_Records excerpted from a collection_
========
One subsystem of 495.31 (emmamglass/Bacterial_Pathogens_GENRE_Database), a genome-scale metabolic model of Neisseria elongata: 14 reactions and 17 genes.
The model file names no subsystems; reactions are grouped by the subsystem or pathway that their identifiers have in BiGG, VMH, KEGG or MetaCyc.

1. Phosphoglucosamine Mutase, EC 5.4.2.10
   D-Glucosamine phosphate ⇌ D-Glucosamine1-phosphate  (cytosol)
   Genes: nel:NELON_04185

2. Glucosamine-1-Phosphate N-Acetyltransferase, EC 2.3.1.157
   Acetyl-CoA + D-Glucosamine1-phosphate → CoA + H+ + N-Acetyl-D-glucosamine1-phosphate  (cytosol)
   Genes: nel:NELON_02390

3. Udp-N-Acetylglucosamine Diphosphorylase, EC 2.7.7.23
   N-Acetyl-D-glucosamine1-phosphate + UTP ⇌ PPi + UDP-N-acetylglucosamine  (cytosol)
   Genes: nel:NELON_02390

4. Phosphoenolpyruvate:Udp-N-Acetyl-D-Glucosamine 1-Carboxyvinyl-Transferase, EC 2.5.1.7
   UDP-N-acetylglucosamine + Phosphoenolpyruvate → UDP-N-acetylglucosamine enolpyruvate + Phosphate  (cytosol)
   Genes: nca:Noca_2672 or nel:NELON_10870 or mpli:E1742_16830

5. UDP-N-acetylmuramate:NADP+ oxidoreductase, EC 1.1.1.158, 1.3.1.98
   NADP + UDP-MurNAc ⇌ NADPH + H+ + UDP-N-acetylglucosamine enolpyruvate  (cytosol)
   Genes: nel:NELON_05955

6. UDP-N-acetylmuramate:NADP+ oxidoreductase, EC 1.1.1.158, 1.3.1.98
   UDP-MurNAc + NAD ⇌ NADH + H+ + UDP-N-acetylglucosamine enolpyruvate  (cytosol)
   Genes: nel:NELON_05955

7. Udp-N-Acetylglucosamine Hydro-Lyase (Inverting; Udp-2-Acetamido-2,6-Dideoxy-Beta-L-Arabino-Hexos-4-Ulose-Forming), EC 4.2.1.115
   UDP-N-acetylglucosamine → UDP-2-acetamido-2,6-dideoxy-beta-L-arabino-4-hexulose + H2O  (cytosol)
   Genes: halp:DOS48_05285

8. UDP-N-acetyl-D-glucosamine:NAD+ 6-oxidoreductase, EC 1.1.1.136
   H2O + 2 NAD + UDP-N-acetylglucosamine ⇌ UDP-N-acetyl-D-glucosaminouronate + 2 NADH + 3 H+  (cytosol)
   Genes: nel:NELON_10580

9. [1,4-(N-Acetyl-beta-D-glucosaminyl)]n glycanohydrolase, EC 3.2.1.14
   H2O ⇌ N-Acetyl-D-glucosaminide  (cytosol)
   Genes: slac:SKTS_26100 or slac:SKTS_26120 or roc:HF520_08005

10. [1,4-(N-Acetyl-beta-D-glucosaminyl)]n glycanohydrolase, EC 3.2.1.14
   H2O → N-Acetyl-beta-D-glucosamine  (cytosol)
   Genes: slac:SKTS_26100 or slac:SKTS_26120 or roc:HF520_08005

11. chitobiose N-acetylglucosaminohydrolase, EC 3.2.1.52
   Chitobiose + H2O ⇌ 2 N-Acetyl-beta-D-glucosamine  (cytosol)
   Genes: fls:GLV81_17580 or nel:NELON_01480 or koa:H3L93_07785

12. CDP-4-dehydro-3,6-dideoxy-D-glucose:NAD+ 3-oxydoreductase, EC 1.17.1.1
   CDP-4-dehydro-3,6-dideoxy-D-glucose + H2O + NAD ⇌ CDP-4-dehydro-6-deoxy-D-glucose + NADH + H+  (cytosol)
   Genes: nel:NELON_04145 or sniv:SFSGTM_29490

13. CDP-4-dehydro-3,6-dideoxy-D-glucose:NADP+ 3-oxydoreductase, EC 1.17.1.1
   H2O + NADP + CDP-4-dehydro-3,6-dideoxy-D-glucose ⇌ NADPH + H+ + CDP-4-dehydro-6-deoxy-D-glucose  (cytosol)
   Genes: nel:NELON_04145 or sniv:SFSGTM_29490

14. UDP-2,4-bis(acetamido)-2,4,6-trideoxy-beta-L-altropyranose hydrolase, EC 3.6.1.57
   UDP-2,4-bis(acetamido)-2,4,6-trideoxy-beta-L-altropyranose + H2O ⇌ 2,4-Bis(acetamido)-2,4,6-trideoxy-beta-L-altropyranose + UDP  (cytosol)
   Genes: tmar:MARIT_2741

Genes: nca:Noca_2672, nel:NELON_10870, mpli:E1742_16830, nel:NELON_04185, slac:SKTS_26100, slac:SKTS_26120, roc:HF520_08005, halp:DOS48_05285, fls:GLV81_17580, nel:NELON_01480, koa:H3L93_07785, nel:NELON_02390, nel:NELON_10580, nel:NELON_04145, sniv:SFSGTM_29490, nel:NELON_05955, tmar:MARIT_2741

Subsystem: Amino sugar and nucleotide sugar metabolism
========
_Assigned task_
Could you set down exactly the lines above, from the one containing "CDP-4-dehydro-3,6-dideoxy-D-glucose:NADP+ 3-oxydoreductase, EC" through the last, including both and nothing else?

_Exercise output_
13. CDP-4-dehydro-3,6-dideoxy-D-glucose:NADP+ 3-oxydoreductase, EC 1.17.1.1
   H2O + NADP + CDP-4-dehydro-3,6-dideoxy-D-glucose ⇌ NADPH + H+ + CDP-4-dehydro-6-deoxy-D-glucose  (cytosol)
   Genes: nel:NELON_04145 or sniv:SFSGTM_29490

14. UDP-2,4-bis(acetamido)-2,4,6-trideoxy-beta-L-altropyranose hydrolase, EC 3.6.1.57
   UDP-2,4-bis(acetamido)-2,4,6-trideoxy-beta-L-altropyranose + H2O ⇌ 2,4-Bis(acetamido)-2,4,6-trideoxy-beta-L-altropyranose + UDP  (cytosol)
   Genes: tmar:MARIT_2741

Genes: nca:Noca_2672, nel:NELON_10870, mpli:E1742_16830, nel:NELON_04185, slac:SKTS_26100, slac:SKTS_26120, roc:HF520_08005, halp:DOS48_05285, fls:GLV81_17580, nel:NELON_01480, koa:H3L93_07785, nel:NELON_02390, nel:NELON_10580, nel:NELON_04145, sniv:SFSGTM_29490, nel:NELON_05955, tmar:MARIT_2741

Subsystem: Amino sugar and nucleotide sugar metabolism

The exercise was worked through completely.